Imagine if you were put on trial and sent to jail for the crime of causing financial inconvenience to your fellow citizens. Your selfishness had caused local business owners to lose pocket; on the stand you were unrepentant, motivated solely by the unshakeable and “unswerving confidence” that you were justified in your actions.
You might just be an oil baron, except in this country we do not use the law to punish those who would continue – in the face of a gargantuan scientific consensus – to extract fossil fuels from the earth, to burn them and to pollute our shared environment. We do not punish those who prioritise next year’s performance bonus over the continuation of organised human existence.

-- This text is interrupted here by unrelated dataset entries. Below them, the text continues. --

Organism: Oryza sativa Japonica Group
Source: MapMan bin assignment (MapMan store resource 541)

Genes assigned to this bin (1):
- LOC4338949 (mediator of RNA polymerase II transcription subunit 13)

MapMan bin: RNA biosynthesis > RNA polymerase II-dependent transcription > transcription co-activation > MEDIATOR complex > regulatory kinase module > component MED13
Identifier: 15.3.4.4.4.2
Parent terms: is a RNA biosynthesis > RNA polymerase II-dependent transcription > transcription co-activation > MEDIATOR complex > regulatory kinase module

In fact, we help them. Because in October 2016, central government overturned Lancashire County Council’s rejection of Cuadrilla, and gave the oil and gas giant a licence to extract shale gas from two wells between Preston and Blackpool.
A local council decided, on balance, that it did not want Cuadrilla to blast open the shale rock beneath their feet with a toxic cocktail of water, sand and chemicals. The resulting controversy has seen hundreds of protesters camped outside the drilling site on the Preston New Road. Construction on the drilling pad began in January 2017, and since that date more than 300 protesters have been arrested. The only four to be jailed so far are called, in descending order of the number of hours they sat on a lorry to make a point, Richard Roberts (84 hours), Julian Brock (76 hours), Simon Roscoe Blevins (73 hours) and Richard Loizou (45 hours). These men blocked a convoy by each sitting atop a lorry, over the span of four days. Respectively, they will each serve 16, 12, 16 and 15 months in prison.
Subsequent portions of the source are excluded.